Date:                     
                                   

 
	 	 	 	Title:           
                                         
                                       

 Attachment: Incentive Stock Option Terms and Conditions. Effective 3/1/11 

 HORACE MANN EDUCATORS CORPORATION 

2010 Comprehensive Executive Compensation Plan 
 INCENTIVE STOCK OPTION 
 (Non-Section 16) 

TERMS AND CONDITIONS 
 The following Terms and Conditions apply to the Option granted to Employee by the Company under the Plan as specified in the Incentive Stock Option Agreement of which these Terms and Conditions form a
part. Certain specific terms of the Option, including the number of shares purchasable, the Grant Date, the vesting schedule, the Expiration Date, and Exercise Price, are set forth on the designations page of this Agreement. 

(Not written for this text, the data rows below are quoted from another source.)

DNA-directed RNA polymerase complex (GO:0000428)
Caenorhabditis elegans, WormEnrichr library GO Cellular Component AutoRIF Predicted zscore

Set type: genes predicted for the term from their co-expression with genes already linked to it

Genes (200):
adr-1, alg-2, ama-1, ani-1, apc-1, apc-17, apr-1, arid-1, aspm-1, athp-2, atm-1, attf-2, attf-3, B0511.12, bet-2, bltp-2, bmk-1, C01G6.3, C41D11.3, cam-1, capg-1, cbp-1, ccar-1, ccr-4, cdc-25.2,
cdc-5L, cdh-4, cdl-1, cec-5, ced-9, cfim-2, cfp-1, chd-3, chd-7, cip-2A, citk-1, citk-2, cls-3, cmtr-1, cnt-2, coh-1, cpsf-1, ctr-9, cyk-4, dcap-2, ddx-17, dpy-21, dpy-28, dsh-2, edc-4,
efl-1, efn-4, emb-5, ergo-1, evl-14, F12F6.1, F16B12.6, F28H6.4, F46H5.4, F54B3.1, fnip-2, gei-4, gei-6, gei-8, gon-4, gsox-1, hcf-1, hcp-1, hcp-6, him-1, hmp-2, hrpr-1, hrpu-1, hsr-9, icp-1,
inx-3, isw-1, jmjd-2, kle-2, lag-1, let-363, let-418, let-526, let-711, let-765, lex-1, lin-13, lin-35, lin-36, lin-38, mab-20, magu-1, mcd-1, mcm-2, mcm-3, mcm-4, mcm-7, mel-28, mep-1, mes-4,
mig-38, mrck-1, mtm-3, nfi-1, npp-10, npp-21, npp-3, npp-6, npp-8, nrde-3, nurf-1, pbrm-1, pcmd-1, pfs-2, phf-10, pig-1, pole-1, ppm-1.D, pqe-1, pqn-20, pqn-59, pqn-65, pqn-87, prp-8, rad-54.L2,
rbr-2, rgr-1, rif-1.1, rig-4, rnr-1, rpb-2, sam-10, sas-1, sax-2, sax-7, scc-1, scc-2, scc-3, sdc-1, sdc-3, set-16, sftb-1, sin-3, smc-3, smc-4, smk-1, smrd-1, snf-6, snrp-200, soap-1,
sop-2, sop-3, spat-3, spin-4, spr-4, spt-5, src-1, srgp-1, ssl-1, sumv-1, sur-2, swsn-2.2, swsn-4, swsn-7, T16G12.6, T24B8.7, taf-1, tam-1, tba-1, teg-4, ten-1, tim-1, tlk-1, tmem-131, top-2,
tra-2, trcs-2, tres-1, trpp-9, trr-1, tsct-2, ubq-1, ubr-5, ulp-2, unc-40, unc-71, vab-1, W04A8.6, wnk-1, xpo-1, Y116A8C.9, Y119C1A.1, Y38C1BA.1, Y48G1C.8, Y50D7A.8, Y67H2A.10, Y77E11A.7, Y79H2A.3, zen-4, zyg-9
superoxide dismutase activity (GO:0004784)
Homo sapiens, miEAA, GO Annotations indirect mature

microRNAs (259):
hsa-let-7a-5p, hsa-let-7b-5p, hsa-let-7c-5p, hsa-let-7d-5p, hsa-let-7e-5p, hsa-let-7f-5p, hsa-let-7g-5p, hsa-let-7i-5p, hsa-miR-106a-5p, hsa-miR-106b-5p, hsa-miR-10a-3p, hsa-miR-1179, hsa-miR-1236-5p, hsa-miR-1252-3p, hsa-miR-1252-5p, hsa-miR-125b-1-3p, hsa-miR-1263, hsa-miR-1265, hsa-miR-1283, hsa-miR-1285-5p, hsa-miR-1287-5p, hsa-miR-1302, hsa-miR-130a-5p, hsa-miR-1343-3p, hsa-miR-142-5p,
hsa-miR-144-5p, hsa-miR-145-3p, hsa-miR-146a-3p, hsa-miR-150-3p, hsa-miR-17-3p, hsa-miR-17-5p, hsa-miR-181c-3p, hsa-miR-183-3p, hsa-miR-185-5p, hsa-miR-186-3p, hsa-miR-1911-3p, hsa-miR-197-3p, hsa-miR-199a-3p, hsa-miR-199b-3p, hsa-miR-200a-5p, hsa-miR-200b-5p, hsa-miR-202-3p, hsa-miR-203a-3p, hsa-miR-204-5p, hsa-miR-206, hsa-miR-20a-5p, hsa-miR-20b-5p, hsa-miR-21-5p, hsa-miR-211-5p, hsa-miR-2116-3p,
hsa-miR-212-3p, hsa-miR-222-3p, hsa-miR-222-5p, hsa-miR-23a-3p, hsa-miR-23b-3p, hsa-miR-23c, hsa-miR-301a-5p, hsa-miR-301b-5p, hsa-miR-30a-5p, hsa-miR-30c-1-3p, hsa-miR-30c-2-3p, hsa-miR-3120-3p, hsa-miR-3121-3p, hsa-miR-3123, hsa-miR-3125, hsa-miR-3129-5p, hsa-miR-3130-3p, hsa-miR-3135b, hsa-miR-3144-3p, hsa-miR-3148, hsa-miR-3159, hsa-miR-3190-3p, hsa-miR-329-3p, hsa-miR-331-5p, hsa-miR-339-5p,
hsa-miR-340-5p, hsa-miR-342-3p, hsa-miR-3605-5p, hsa-miR-3611, hsa-miR-362-3p, hsa-miR-3646, hsa-miR-3659, hsa-miR-3671, hsa-miR-3681-5p, hsa-miR-3690, hsa-miR-376b-5p, hsa-miR-376c-5p, hsa-miR-377-3p, hsa-miR-378a-3p, hsa-miR-3914, hsa-miR-3916, hsa-miR-3941, hsa-miR-3944-5p, hsa-miR-409-5p, hsa-miR-410-3p, hsa-miR-421, hsa-miR-425-5p, hsa-miR-4254, hsa-miR-4266, hsa-miR-4272,
hsa-miR-4282, hsa-miR-4289, hsa-miR-4298, hsa-miR-4302, hsa-miR-4306, hsa-miR-4325, hsa-miR-4424, hsa-miR-4433a-3p, hsa-miR-4433b-5p, hsa-miR-4434, hsa-miR-4436b-3p, hsa-miR-4445-3p, hsa-miR-4446-5p, hsa-miR-4458, hsa-miR-4474-5p, hsa-miR-4476, hsa-miR-4482-3p, hsa-miR-4491, hsa-miR-4495, hsa-miR-4500, hsa-miR-450b-3p, hsa-miR-4516, hsa-miR-4531, hsa-miR-4632-5p, hsa-miR-4638-3p,
hsa-miR-4644, hsa-miR-4646-3p, hsa-miR-4657, hsa-miR-4662a-5p, hsa-miR-4668-5p, hsa-miR-4678, hsa-miR-4684-3p, hsa-miR-4695-3p, hsa-miR-4698, hsa-miR-4709-5p, hsa-miR-4713-3p, hsa-miR-4714-3p, hsa-miR-4738-3p, hsa-miR-4742-5p, hsa-miR-4752, hsa-miR-4755-5p, hsa-miR-4764-5p, hsa-miR-4765, hsa-miR-4780, hsa-miR-4786-3p, hsa-miR-4789-3p, hsa-miR-4793-3p, hsa-miR-4803, hsa-miR-483-3p, hsa-miR-490-5p,
hsa-miR-5006-3p, hsa-miR-500a-3p, hsa-miR-501-3p, hsa-miR-502-3p, hsa-miR-503-3p, hsa-miR-505-3p, hsa-miR-506-5p, hsa-miR-513b-5p, hsa-miR-5189-3p, hsa-miR-518a-5p, hsa-miR-5191, hsa-miR-5192, hsa-miR-519d-3p, hsa-miR-519d-5p, hsa-miR-520d-5p, hsa-miR-524-5p, hsa-miR-526b-3p, hsa-miR-527, hsa-miR-539-5p, hsa-miR-544a, hsa-miR-545-3p, hsa-miR-548aa, hsa-miR-548aj-5p, hsa-miR-548ap-3p, hsa-miR-548as-3p,
hsa-miR-548g-5p, hsa-miR-548p, hsa-miR-548t-3p, hsa-miR-548x-5p, hsa-miR-551b-5p, hsa-miR-552-3p, hsa-miR-5586-3p, hsa-miR-5590-3p, hsa-miR-5591-3p, hsa-miR-561-5p, hsa-miR-5681b, hsa-miR-5683, hsa-miR-5689, hsa-miR-5703, hsa-miR-577, hsa-miR-583, hsa-miR-593-3p, hsa-miR-603, hsa-miR-6077, hsa-miR-610, hsa-miR-6124, hsa-miR-614, hsa-miR-623, hsa-miR-633, hsa-miR-638,
hsa-miR-644a, hsa-miR-6508-5p, hsa-miR-6509-5p, hsa-miR-651-3p, hsa-miR-6515-3p, hsa-miR-670-3p, hsa-miR-671-5p, hsa-miR-6717-5p, hsa-miR-6730-5p, hsa-miR-6731-3p, hsa-miR-6731-5p, hsa-miR-6735-5p, hsa-miR-6749-3p, hsa-miR-6753-5p, hsa-miR-6757-5p, hsa-miR-6758-3p, hsa-miR-6771-3p, hsa-miR-6780b-3p, hsa-miR-6783-3p, hsa-miR-6788-5p, hsa-miR-6804-3p, hsa-miR-6816-3p, hsa-miR-6826-5p, hsa-miR-6832-3p, hsa-miR-6833-5p,
hsa-miR-6849-5p, hsa-miR-6859-5p, hsa-miR-6861-3p, hsa-miR-6861-5p, hsa-miR-6871-5p, hsa-miR-6873-5p, hsa-miR-6876-5p, hsa-miR-6878-5p, hsa-miR-6879-5p, hsa-miR-6888-5p, hsa-miR-6892-5p, hsa-miR-7-5p, hsa-miR-7159-3p, hsa-miR-7159-5p, hsa-miR-7162-3p, hsa-miR-759, hsa-miR-764, hsa-miR-769-3p, hsa-miR-7843-5p, hsa-miR-7847-3p, hsa-miR-7977, hsa-miR-8053, hsa-miR-8067, hsa-miR-8080, hsa-miR-8085,
hsa-miR-8485, hsa-miR-875-5p, hsa-miR-885-5p, hsa-miR-892c-5p, hsa-miR-9-5p, hsa-miR-93-5p, hsa-miR-936, hsa-miR-9500, hsa-miR-98-5p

1. General.    By accepting the grant of the Option, Employee agrees to be bound by all of the terms
and provisions of this Agreement and the Plan (as presently in effect or later amended), which are incorporated herein by reference, the rules and regulations under the Plan adopted from time to time, and any interpretations, decisions and
determinations the Compensation Committee of the Company’s Board of Directors (the “Committee”) may make from time to time. Terms used in this Agreement but not defined herein shall have the same meanings as in the Plan. If there is
any conflict between the provisions of this Agreement and mandatory provisions of the Plan, the provisions of the Plan govern. 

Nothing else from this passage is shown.